My grandmother had three daughters, all of whom she named after gems. Emerald is the oldest; my mother, Opal, is the baby; and in between is Sapphire, who everybody calls Sapphy.

Sapphy is the only sister who never got married. She started working at the cherry factory right out of high school. Aunt Emmy married a truck driver named Perry Chizek, who took her away to live with him in Florida. My mom married my dad, moved to Battle Creek, and then had me. But Sapphy stayed in Traverse City, living at home with her parents in the same room she'd shared with her sisters growing up. She helped take care of my grandpa Will until he died, and she nursed my
grandma Jeanne when she got sick too.

It's only about a four-hour drive from Traverse City to Battle Creek, so we went up there fairly often to visit, and Sapphy and my grandparents would drive down to see us too. I loved when they came to our house, because Sapphy would sleep in my room. I gladly gave up my bed and slept beside her on the floor in a sleeping bag. We'd lie there in the dark, talking quietly long after everyone else in the house had gone to sleep. Sometimes Sapphy would tell me funny things she and my mother had done when they were little, like dressing their dog up in a nightgown, wheeling him around in a baby carriage, and telling the neighbors Grandma Jeanne had just had another baby. Sometimes I told her about the arguments I overheard my parents having or the strange dream I had over and over again that something was chasing me and then just as I was about to be caught, a giant bird would swoop down out of nowhere and rescue me, lifting me high up into the sky and carrying me off to safety. Sapphy would prop herself up with her pillows, and even though it was dark, I could see her bright eyes shining and her head tilted slightly to the side like a crow as she listened. If I could have kept my eyes open, I would
have wanted to stay awake all night talking with Sapphy. She was like Mister: She knew how to listen, and I felt I could tell her anything.

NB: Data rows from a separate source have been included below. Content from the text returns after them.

- 4.1459e-05 prot_O43924 [extracellular] + pmet_HMR_8087 [Golgi apparatus] → AMP [Golgi apparatus] + H+ [Golgi apparatus]. (No8), encoded by PDE6D.
- 6.3131e-08 prot_O76083 [extracellular] + pmet_HMR_8087 [Golgi apparatus] → AMP [Golgi apparatus] + H+ [Golgi apparatus]. (No9), encoded by PDE9A.
- 4.8991e-07 prot_Q14432 [extracellular] + pmet_HMR_8087 [Golgi apparatus] → AMP [Golgi apparatus] + H+ [Golgi apparatus]. (No10), encoded by PDE3A.
- 4.1459e-05 prot_Q07343 [extracellular] + pmet_HMR_8087 [Golgi apparatus] → AMP [Golgi apparatus] + H+ [Golgi apparatus]. (No11), encoded by PDE4B.
- 4.1459e-05 prot_Q13946 [extracellular] + pmet_HMR_8087 [Golgi apparatus] → AMP [Golgi apparatus] + H+ [Golgi apparatus]. (No12), encoded by PDE7A.
- ADP-glucose + H2O → pmet_HMR_8443 in the cytosol. (arm), encoded by NUDT5 or ADPRM or NUDT9.
- 1.9984e-06 prot_Q9UKK9 [extracellular] + pmet_HMR_8443 [cytosol] → AMP [cytosol] + glucose-1-phosphate [cytosol] + 2 H+ [cytosol]. (No1), encoded by NUDT5.
- 1.298e-06 prot_Q3LIE5 [extracellular] + pmet_HMR_8443 [cytosol] → AMP [cytosol] + glucose-1-phosphate [cytosol] + 2 H+ [cytosol]. (No2), encoded by ADPRM.
- 3.0525e-05 prot_Q9BW91 [extracellular] + pmet_HMR_8443 [cytosol] → AMP [cytosol] + glucose-1-phosphate [cytosol] + 2 H+ [cytosol]. (No3), encoded by NUDT9.
- ADP-mannose + H2O → pmet_HMR_8444 in the cytosol. (arm), encoded by NUDT5 or ADPRM or NUDT9.
- 2.8345e-06 prot_Q9UKK9 [extracellular] + pmet_HMR_8444 [cytosol] → AMP [cytosol] + 2 H+ [cytosol] + mannose-1-phosphate [cytosol]. (No1), encoded by NUDT5.
- 1.1574e-06 prot_Q3LIE5 [extracellular] + pmet_HMR_8444 [cytosol] → AMP [cytosol] + 2 H+ [cytosol] + mannose-1-phosphate [cytosol]. (No2), encoded by ADPRM.
- 4.6296e-06 prot_Q9BW91 [extracellular] + pmet_HMR_8444 [cytosol] → AMP [cytosol] + 2 H+ [cytosol] + mannose-1-phosphate [cytosol]. (No3), encoded by NUDT9.
- deoxyadenosine + H2O + 1.5432e-06 prot_P00813 → deoxyinosine + NH3 in the extracellular. (No1), encoded by ADA.
- ATP + 2 H2O → pmet_HMR_8474 in the extracellular. (arm), encoded by ENTPD2 or ENTPD1 or CANT1 or ENTPD5 or ENTPD8 or ENTPD4 or ENTPD6.
- 0.0011574 prot_Q9Y5L3 + pmet_HMR_8474 → AMP + 2 H+ + 2 Pi in the extracellular. (No1), encoded by ENTPD2.
- 3.23e-07 prot_P49961 + pmet_HMR_8474 → AMP + 2 H+ + 2 Pi in the extracellular. (No2), encoded by ENTPD1.
- 1.1671e-06 prot_Q8WVQ1 + pmet_HMR_8474 → AMP + 2 H+ + 2 Pi in the extracellular. (No3), encoded by CANT1.
- 7.2527e-08 prot_O75356 + pmet_HMR_8474 → AMP + 2 H+ + 2 Pi in the extracellular. (No4), encoded by ENTPD5.
- 3.23e-07 prot_Q5MY95 + pmet_HMR_8474 → AMP + 2 H+ + 2 Pi in the extracellular. (No5), encoded by ENTPD8.
- 1.1671e-06 prot_Q9Y227 + pmet_HMR_8474 → AMP + 2 H+ + 2 Pi in the extracellular. (No6), encoded by ENTPD4.
- 1.1671e-06 prot_O75354 + pmet_HMR_8474 → AMP + 2 H+ + 2 Pi in the extracellular. (No7), encoded by ENTPD6.
- H+ + NADPH + oxidized thioredoxin → pmet_HMR_8482 in the mitochondria. (arm), encoded by TXNRD2 or TXNRD3 or TXNRD1.
- 8.3417e-06 prot_Q9NNW7 [extracellular] + pmet_HMR_8482 [mitochondria] → NADP+ [mitochondria] + thioredoxin [mitochondria]. (No1), encoded by TXNRD2.
- 8.3417e-06 prot_Q86VQ6 [extracellular] + pmet_HMR_8482 [mitochondria] → NADP+ [mitochondria] + thioredoxin [mitochondria]. (No2), encoded by TXNRD3.
- 8.3417e-06 prot_Q16881 [extracellular] + pmet_HMR_8482 [mitochondria] → NADP+ [mitochondria] + thioredoxin [mitochondria]. (No3), encoded by TXNRD1.
- H2O + UDP → pmet_HMR_8485 in the Golgi apparatus. (arm), encoded by CANT1 or ENTPD4 or ENTPD6.
- 1.1671e-06 prot_Q8WVQ1 [extracellular] + pmet_HMR_8485 [Golgi apparatus] → H+ [Golgi apparatus] + Pi [Golgi apparatus] + UMP [Golgi apparatus]. (No1), encoded by CANT1.
- 1.1671e-06 prot_Q9Y227 [extracellular] + pmet_HMR_8485 [Golgi apparatus] → H+ [Golgi apparatus] + Pi [Golgi apparatus] + UMP [Golgi apparatus]. (No2), encoded by ENTPD4.
- 1.1671e-06 prot_O75354 [extracellular] + pmet_HMR_8485 [Golgi apparatus] → H+ [Golgi apparatus] + Pi [Golgi apparatus] + UMP [Golgi apparatus]. (No3), encoded by ENTPD6.
- H2O + UMP + 9.6117e-07 prot_Q9H0P0 → Pi + uridine in the extracellular. (No1), encoded by NT5C3A.
- H2O [cytosol] + XTP [cytosol] + 4.2735e-07 prot_Q9BY32 [extracellular] → H+ [cytosol] + PPi [cytosol] + xanthosine-5-phosphate [cytosol]. (No1), encoded by ITPA.
- H2O [cytosol] + ITP [cytosol] + 4.2735e-07 prot_Q9BY32 [extracellular] → H+ [cytosol] + IMP [cytosol] + PPi [cytosol]. (No1), encoded by ITPA.
- CMP [cytosol] + GTP [cytosol] + 2.1368e-06 prot_P30085 [extracellular] → CDP [cytosol] + GDP [cytosol]. (reversible) (No1), encoded by CMPK1.
- ATP [cytosol] + CMP [cytosol] + 2.1368e-06 prot_P30085 [extracellular] → ADP [cytosol] + CDP [cytosol]. (reversible) (No1), encoded by CMPK1.
- ATP [mitochondria] + CMP [mitochondria] + 2.1368e-06 prot_Q5EBM0 [extracellular] → ADP [mitochondria] + CDP [mitochondria]. (reversible) (No1), encoded by CMPK2.
- ADP [mitochondria] + CDP [mitochondria] + 1.4775e-06 prot_Q5EBM0 [extracellular] → ATP [mitochondria] + CMP [mitochondria]. (No1), encoded by CMPK2.
- AMP [mitochondria] + GTP [mitochondria] + 2.3742e-06 prot_Q9UIJ7 [extracellular] → ADP [mitochondria] + GDP [mitochondria]. (reversible) (No1), encoded by AK3.
- ATP + GDP → pmet_HMR_7882_REV in the nucleus. (reversible) (arm), encoded by NME1-NME2 or NME1 or NME2.
- 1.0522e-06 prot_P15531 [extracellular] + pmet_HMR_7882_REV [nucleus] → ADP [nucleus] + GTP [nucleus]. (reversible) (No1), encoded by NME1.
- 1.0522e-06 prot_P22392 [extracellular] + pmet_HMR_7882_REV [nucleus] → ADP [nucleus] + GTP [nucleus]. (reversible) (No2), encoded by NME2.
- ATP + UDP → pmet_HMR_7883_REV in the mitochondria. (reversible) (arm), encoded by NME1-NME2 or NME3 or NME4 or NME7 or AK9 or NME6 or NME1 or NME2.
- 1.0522e-06 prot_Q13232 [extracellular] + pmet_HMR_7883_REV [mitochondria] → ADP [mitochondria] + UTP [mitochondria]. (reversible) (No1), encoded by NME3.
- ADP + UTP → pmet_HMR_7883 in the mitochondria. (arm), encoded by NME1-NME2 or NME3 or NME4 or NME7 or AK9 or NME6 or NME1 or NME2.
- 1.9841e-07 prot_Q13232 [extracellular] + pmet_HMR_7883 [mitochondria] → ATP [mitochondria] + UDP [mitochondria]. (No1), encoded by NME3.
- 1.9841e-07 prot_O00746 [extracellular] + pmet_HMR_7883 [mitochondria] → ATP [mitochondria] + UDP [mitochondria]. (No2), encoded by NME4.
- 1.9841e-07 prot_Q9Y5B8 [extracellular] + pmet_HMR_7883 [mitochondria] → ATP [mitochondria] + UDP [mitochondria]. (No3), encoded by NME7.
- 5.5556e-07 prot_Q5TCS8 [extracellular] + pmet_HMR_7883 [mitochondria] → ATP [mitochondria] + UDP [mitochondria]. (No4), encoded by AK9.
- 1.9841e-07 prot_O75414 [extracellular] + pmet_HMR_7883 [mitochondria] → ATP [mitochondria] + UDP [mitochondria]. (No5), encoded by NME6.
- 1.9841e-07 prot_P15531 [extracellular] + pmet_HMR_7883 [mitochondria] → ATP [mitochondria] + UDP [mitochondria]. (No6), encoded by NME1.
- 1.9841e-07 prot_P22392 [extracellular] + pmet_HMR_7883 [mitochondria] → ATP [mitochondria] + UDP [mitochondria]. (No7), encoded by NME2.
- 1.0522e-06 prot_O00746 [extracellular] + pmet_HMR_7883_REV [mitochondria] → ADP [mitochondria] + UTP [mitochondria]. (reversible) (No2), encoded by NME4.
- 1.0522e-06 prot_Q9Y5B8 [extracellular] + pmet_HMR_7883_REV [mitochondria] → ADP [mitochondria] + UTP [mitochondria]. (reversible) (No3), encoded by NME7.
- 1.0522e-06 prot_Q5TCS8 [extracellular] + pmet_HMR_7883_REV [mitochondria] → ADP [mitochondria] + UTP [mitochondria]. (reversible) (No4), encoded by AK9.
- 1.0522e-06 prot_O75414 [extracellular] + pmet_HMR_7883_REV [mitochondria] → ADP [mitochondria] + UTP [mitochondria]. (reversible) (No5), encoded by NME6.
- 1.0522e-06 prot_P15531 [extracellular] + pmet_HMR_7883_REV [mitochondria] → ADP [mitochondria] + UTP [mitochondria]. (reversible) (No6), encoded by NME1.
- 1.0522e-06 prot_P22392 [extracellular] + pmet_HMR_7883_REV [mitochondria] → ADP [mitochondria] + UTP [mitochondria]. (reversible) (No7), encoded by NME2.
- ATP + UDP → pmet_HMR_7884_REV in the nucleus. (reversible) (arm), encoded by NME1-NME2 or NME1 or NME2.
- 1.0522e-06 prot_P15531 [extracellular] + pmet_HMR_7884_REV [nucleus] → ADP [nucleus] + UTP [nucleus]. (reversible) (No1), encoded by NME1.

When my grandma Jeanne died, Aunt Sapphy found out she and Grandpa Will hadn't paid their taxes in years. Between what the government said they owed and what the First National Bank of Traverse City laid claim to, the only thing of value left, once the dust settled, was twelve place settings of my grandmother's good bone china. Each sister got four place settings, and Sapphy got to keep the gravy boat. I guess that was her reward for having stayed there until the bitter end. The real estate agent who handled selling the house told Sapphy it was going to be hard to find a buyer because of the smell.

“Death leaves a lingering odor,” she said.

“So does life,” Sapphy told her.

Sapphy packed up and moved to the trailer in Wondrous Acres, where she lived by herself for a few years until she had her accident at the cherry factory. One minute she was standing there watching cherries go by on the conveyor belt, and the next thing she knew, she was lying in a hospital bed with her head all bandaged up. She doesn't
remember a thing about how it happened. She woke up in the hospital with a terrible headache, her hair shaved clean off, and twenty-seven stitches marching like a line of black ants across her scalp. We were told that a big metal pipe had come loose and fallen from the ceiling, hitting Sapphy square on the top of her head.

While she was still in the hospital, a lawyer came to visit, and Sapphy signed a bunch of papers. After that, instead of a paycheck she got a disability check from the Cheery Cherry Corporation every month. The check wasn't huge, but it was big enough to mean she didn't have to work anymore. Even so, she couldn't have kept living in the trailer. At least not by herself. After the accident Sapphy was missing more than just her hair.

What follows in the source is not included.